Ils étaient six : le père, la mère, un bébé malade et trois autres enfants, dont un infirme. Le père, qui avait manqué d’ouvrage si longtemps, qu’il avait été plusieurs fois, — il le confessa plus tard à M. Maxwell, — sur le point de se suicider, garda pendant tout le temps du voyage son bébé serré dans ses bras, et quand le pasteur les quitta, pour retourner à Raymond, cet homme lui serra les mains et le remercia, avec une telle explosion de reconnaissance, qu’il en éprouva une confusion presque pénible. La mère, une pauvre créature harassée et à bout de force, qui avait perdu trois enfants l’année précédente, pendant une épidémie qui ravageait le Rectangle, ne pouvait rassasier ses yeux du spectacle que lui offrait la mer, les prés et le grand ciel bleu. Tout cela lui semblait un miracle. Quand Henry Maxwell se retrouva dans la ville, qui lui semblait plus chaude et poussiéreuse, après son échappée sur les bords de l’Océan, il remercia Dieu pour la joie dont il venait d’être témoin, et reprit humblement sa tâche. C’était la première fois qu’il apprenait à connaître ce genre de sacrifice, car jamais, jusqu’alors, il ne s’était refusé un séjour d’été, loin des chaleurs de Raymond, qu’il eût, ou non, besoin de repos.

— Le fait est, répondait-il aux questions réitérées des membres de son Eglise, que je n’éprouve aucun désir de prendre des vacances cet été. Je vais très bien et je préfère rester ici. Il éprouva un vrai soulagement de ce qu’il parvint à cacher à chacun, sa femme exceptée, l’histoire de la famille qui prenait des vacances à sa place. Il sentait le besoin de faire le bien sans ostentation, et sans en être récompensé par l’approbation des autres.

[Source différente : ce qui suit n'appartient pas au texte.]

8685. YOR115C_COPII_common_ERGLA_Sec12p_Sar1p_Sec23p_Sec24p_Erv29p COPII formation
   YOR115C_COP_coated [endoplasmic reticulum] -> YOR115C_COP_coated [cytoplasm]

8686. YOR115C_COPII_common_ERGLA_Ypt1p_Uso1p_bug1p_Bet3p_Bet5p_Trs20p_Trs23p_Trs31p_Trs33p COPII fusion
   H2O [cytoplasm] + GTP [cytoplasm] + YOR115C_COP_coated [cytoplasm] -> H+ [cytoplasm] + phosphate [cytoplasm] + GDP [cytoplasm] + YOR115C [Golgi]

8687. YOR254C Signal peptidase
   H2O [cytoplasm] + YOR254C_translocate_3 [cytoplasm] -> YOR254C [endoplasmic reticulum] + YOR254C_sp [endoplasmic reticulum]

8688. YOR254C_export sp to cytosol
   YOR254C_sp [endoplasmic reticulum] -> YOR254C_sp [cytoplasm]

8689. YOR254C_ERADM_sec_Sbh1p_Sss1p_Ssh1p_Cdc48p_Ubx2p_Ufd1p_Npl4p_complex
   8 Ubiquitin_for_Transfer [cytoplasm] + YOR254C_misf_G5 [endoplasmic reticulum] -> 8 Ubiquitin [cytoplasm] + YOR254C_misf_G6 [cytoplasm]

8690. YOR254C_COPII_common_ERGLA_Sec12p_Sar1p_Sec23p_Sec24p_Erv29p COPII formation
   YOR254C_COP_coated [endoplasmic reticulum] -> YOR254C_COP_coated [cytoplasm]

8691. YOR254C_COPII_common_ERGLA_Ypt1p_Uso1p_bug1p_Bet3p_Bet5p_Trs20p_Trs23p_Trs31p_Trs33p COPII fusion
   H2O [cytoplasm] + GTP [cytoplasm] + YOR254C_COP_coated [cytoplasm] -> H+ [cytoplasm] + phosphate [cytoplasm] + GDP [cytoplasm] + YOR254C [Golgi]

8692. YOR254C mature GLER COPI formation Arf1p Gea1p Gea2p Rer1p Erd2p Cop1p Sec26p Sec27p Sec21p Ret2p Sec28p Ret3p
   2 H2O [cytoplasm] + 2 GTP [cytoplasm] + YOR254C_mature [Golgi] -> 2 H+ [cytoplasm] + 2 phosphate [cytoplasm] + 2 GDP [cytoplasm] + YOR254C_mature_COPI_G1 [cytoplasm]

8693. YOR254C mature GLER COPI uncoating and fission Rer1p Ret2p Cop1p Sec27p Sec21p Bet1p
   YOR254C_mature_COPI_G1 [cytoplasm] -> YOR254C_mature [endoplasmic reticulum]

8694. YOR254C_mature_GLER3_final demand
   YOR254C_mature [endoplasmic reticulum] -> YOR254C_folding [endoplasmic reticulum membrane]

8695. YPL010W_Post_translation_PSTA_sec_BIP_NEFS_complex
   5 H2O [cytoplasm] + 5 ATP [cytoplasm] + YPL010W_translocate_3 [cytoplasm] -> 5 H+ [cytoplasm] + 5 phosphate [cytoplasm] + 5 ADP [cytoplasm] + YPL010W [endoplasmic reticulum]

8696. YPL010W_Survaliancecplx formation of misfoled protein_Yos9p_Hrd1p_Hrd3p
   8 Ubiquitin_for_Transfer [cytoplasm] + YPL010W_misf_G5 [endoplasmic reticulum] -> 8 Ubiquitin [cytoplasm] + YPL010W_misf_G6 [cytoplasm]

8697. YPL010W_COPII_common_ERGLA_Sec12p_Sar1p_Sec23p_Sec24p_Erv29p COPII formation
   YPL010W_COP_coated [endoplasmic reticulum] -> YPL010W_COP_coated [cytoplasm]

8698. YPL010W_COPII_common_ERGLA_Ypt1p_Uso1p_bug1p_Bet3p_Bet5p_Trs20p_Trs23p_Trs31p_Trs33p COPII fusion
   H2O [cytoplasm] + GTP [cytoplasm] + YPL010W_COP_coated [cytoplasm] -> H+ [cytoplasm] + phosphate [cytoplasm] + GDP [cytoplasm] + YPL010W [Golgi]

8699. YPL050C Signal peptidase
   H2O [cytoplasm] + YPL050C_translocate_3 [cytoplasm] -> YPL050C [endoplasmic reticulum] + YPL050C_sp [endoplasmic reticulum]

8700. YPL050C_export sp to cytosol
   YPL050C_sp [endoplasmic reticulum] -> YPL050C_sp [cytoplasm]

8701. YPL050C_ERADM_sec_Sbh1p_Sss1p_Ssh1p_Cdc48p_Ubx2p_Ufd1p_Npl4p_complex
   8 Ubiquitin_for_Transfer [cytoplasm] + YPL050C_misf_G5 [endoplasmic reticulum] -> 8 Ubiquitin [cytoplasm] + YPL050C_misf_G6 [cytoplasm]

8702. YPL050C_COPII_common_ERGLA_Sec12p_Sar1p_Sec23p_Sec24p_Erv29p COPII formation
   YPL050C_COP_coated [endoplasmic reticulum] -> YPL050C_COP_coated [cytoplasm]

8703. YPL050C_COPII_common_ERGLA_Ypt1p_Uso1p_bug1p_Bet3p_Bet5p_Trs20p_Trs23p_Trs31p_Trs33p COPII fusion
   H2O [cytoplasm] + GTP [cytoplasm] + YPL050C_COP_coated [cytoplasm] -> H+ [cytoplasm] + phosphate [cytoplasm] + GDP [cytoplasm] + YPL050C [Golgi]

8704. YPL050C mature GLER COPI formation Arf1p Gea1p Gea2p Rer1p Erd2p Cop1p Sec26p Sec27p Sec21p Ret2p Sec28p Ret3p
   2 H2O [cytoplasm] + 2 GTP [cytoplasm] + YPL050C_mature [Golgi] -> 2 H+ [cytoplasm] + 2 phosphate [cytoplasm] + 2 GDP [cytoplasm] + YPL050C_mature_COPI_G1 [cytoplasm]

8705. YPL050C mature GLER COPI uncoating and fission Rer1p Ret2p Cop1p Sec27p Sec21p Bet1p
   YPL050C_mature_COPI_G1 [cytoplasm] -> YPL050C_mature [endoplasmic reticulum]

8706. YPL050C_mature_GLER3_final demand
   YPL050C_mature [endoplasmic reticulum] -> YPL050C_folding [endoplasmic reticulum membrane]

8707. YPL085W_Post_translation_PSTA_sec_BIP_NEFS_complex
   55 H2O [cytoplasm] + 55 ATP [cytoplasm] + YPL085W_translocate_3 [cytoplasm] -> 55 H+ [cytoplasm] + 55 phosphate [cytoplasm] + 55 ADP [cytoplasm] + YPL085W [endoplasmic reticulum]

Ainsi, l’été passait, et la Première Eglise était toujours tenue en éveil par la puissance de l’Esprit. M. Maxwell était émerveillé de voir le mouvement continuer si longtemps. Il comprenait, depuis son début, que la présence de l’esprit de Dieu avait seule préservé l’Eglise d’être désagrégée par la secousse qui l’avait si profondément troublée. Maintenant encore, beaucoup de ses membres, parmi ceux qui n’avaient pas pris l’engagement, regardaient, ainsi que le faisait Mme Winslow, tout le mouvement comme une interprétation fanatique des devoirs des chrétiens, et désiraient vivement le retour à l’ancien état normal. Tout le groupe des disciples n’en était pas moins sous l’influence du Saint-Esprit ; quant à Henry Maxwell, il poursuivait sa tâche, travaillant avec joie au sein de sa paroisse, s’occupant des ouvriers des ateliers du chemin de fer, comme il avait promis à Alexandre Power de le faire, et grandissant chaque jour dans la connaissance de son Maître.